■ DESCRIPTION OF THE TASK
From the records below, output exactly the lines running from the line containing "[Reaction sequence 10]" through the line containing "(2) D-glycero-alpha-D-manno-Heptose 7-phosphate", and no others.

Source records:
BEGIN
[Reaction sequence 6]
(1) D-Glucose 1-phosphate => dTDP-glucose. dTTP + D-Glucose 1-phosphate <=> Diphosphate + dTDP-glucose (R02328, EC 2.7.7.24). Catalysed by glucose-1-phosphate thymidylyltransferase: rfbA (CH48_1867).
(2) dTDP-glucose => dTDP-4-oxo-6-deoxy-D-glucose. dTDP-glucose <=> dTDP-4-oxo-6-deoxy-D-glucose + H2O (R06513, EC 4.2.1.46). Catalysed by dTDP-glucose 4,6-dehydratase: rfbB (CH48_1866).
(3) dTDP-4-oxo-6-deoxy-D-glucose => dTDP-4-amino-4,6-dideoxy-D-galactose. dTDP-4-amino-4,6-dideoxy-D-galactose + 2-Oxoglutarate <=> dTDP-4-oxo-6-deoxy-D-glucose + L-Glutamate (R04438, EC 2.6.1.59). Catalysed by dTDP-4-amino-4,6-dideoxygalactose transaminase: wecE (CH48_1869).
(4) dTDP-4-amino-4,6-dideoxy-D-galactose => dTDP-4-acetamido-4,6-dideoxy-alpha-D-galactose. Acetyl-CoA + dTDP-4-amino-4,6-dideoxy-D-galactose <=> CoA + dTDP-4-acetamido-4,6-dideoxy-alpha-D-galactose (R10142, EC 2.3.1.210). Catalysed by dTDP-4-amino-4,6-dideoxy-D-galactose acyltransferase: wecD (CH48_1868).

[Reaction sequence 7]
(1) alpha-D-Glucose => alpha-D-Glucose 6-phosphate. ATP + alpha-D-Glucose <=> ADP + alpha-D-Glucose 6-phosphate (R01786, EC 2.7.1.2). Catalysed by glucokinase: glk (CH48_394).
(2) alpha-D-Glucose 6-phosphate => D-Glucose 1-phosphate. D-Glucose 1-phosphate <=> alpha-D-Glucose 6-phosphate (R00959, EC 5.4.2.2). Catalysed by phosphoglucomutase: pgm (CH48_2854).
(3) D-Glucose 1-phosphate => UDP-glucose. UTP + D-Glucose 1-phosphate <=> Diphosphate + UDP-glucose (R00289, EC 2.7.7.9). Catalysed by UTP--glucose-1-phosphate uridylyltransferase: galU (CH48_3096), galU (CH48_3097).

[Reaction sequence 8]
(1) alpha-D-Galactose => alpha-D-Galactose 1-phosphate. ATP + alpha-D-Galactose <=> ADP + alpha-D-Galactose 1-phosphate (R01092, EC 2.7.1.6). Catalysed by galactokinase: galK (CH48_2913).
(2) alpha-D-Galactose 1-phosphate => UDP-alpha-D-galactose. UDP-glucose + alpha-D-Galactose 1-phosphate <=> D-Glucose 1-phosphate + UDP-alpha-D-galactose (R00955, EC 2.7.7.12). Catalysed by UDPglucose--hexose-1-phosphate uridylyltransferase: galT (CH48_2914).

[Reaction sequence 9]
(1) UDP-N-acetyl-alpha-D-glucosamine <=> UDP-N-acetyl-D-mannosamine (R00420, EC 5.1.3.14). Catalysed by UDP-N-acetylglucosamine 2-epimerase (non-hydrolysing): CH48_1864.
(2) UDP-N-acetyl-D-mannosamine => UDP-N-acetyl-D-mannosaminouronate. UDP-N-acetyl-D-mannosamine + 2 NAD+ + H2O <=> UDP-N-acetyl-D-mannosaminouronate + 2 NADH + 2 H+ (R03317, EC 1.1.1.336). Catalysed by UDP-N-acetyl-D-mannosaminuronic acid dehydrogenase: CH48_1865.

[Reaction sequence 10]
(1) Sedoheptulose 7-phosphate <=> D-glycero-alpha-D-manno-Heptose 7-phosphate (R09769, EC 5.3.1.28). Catalysed by D-sedoheptulose 7-phosphate isomerase: gmhA.
(2) D-glycero-alpha-D-manno-Heptose 7-phosphate => D-glycero-alpha-D-manno-Heptose 1,7-bisphosphate. Reaction R09770. No gene of this genome is placed on this step.
(3) D-glycero-alpha-D-manno-Heptose 1,7-bisphosphate => D-glycero-alpha-D-manno-Heptose 1-phosphate. D-glycero-alpha-D-manno-Heptose 1,7-bisphosphate + H2O <=> D-glycero-alpha-D-manno-Heptose 1-phosphate + Orthophosphate (R09771, EC 3.1.3.83). Catalysed by D-glycero-D-manno-heptose 1,7-bisphosphate phosphatase: gmhB.
(4) D-glycero-alpha-D-manno-Heptose 1-phosphate => GDP-D-glycero-alpha-D-manno-heptose. Reaction R09772. No gene of this genome is placed on this step.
END
■ REPLY TO THE EXERCISE
[Reaction sequence 10]
(1) Sedoheptulose 7-phosphate <=> D-glycero-alpha-D-manno-Heptose 7-phosphate (R09769, EC 5.3.1.28). Catalysed by D-sedoheptulose 7-phosphate isomerase: gmhA.
(2) D-glycero-alpha-D-manno-Heptose 7-phosphate => D-glycero-alpha-D-manno-Heptose 1,7-bisphosphate. Reaction R09770. No gene of this genome is placed on this step.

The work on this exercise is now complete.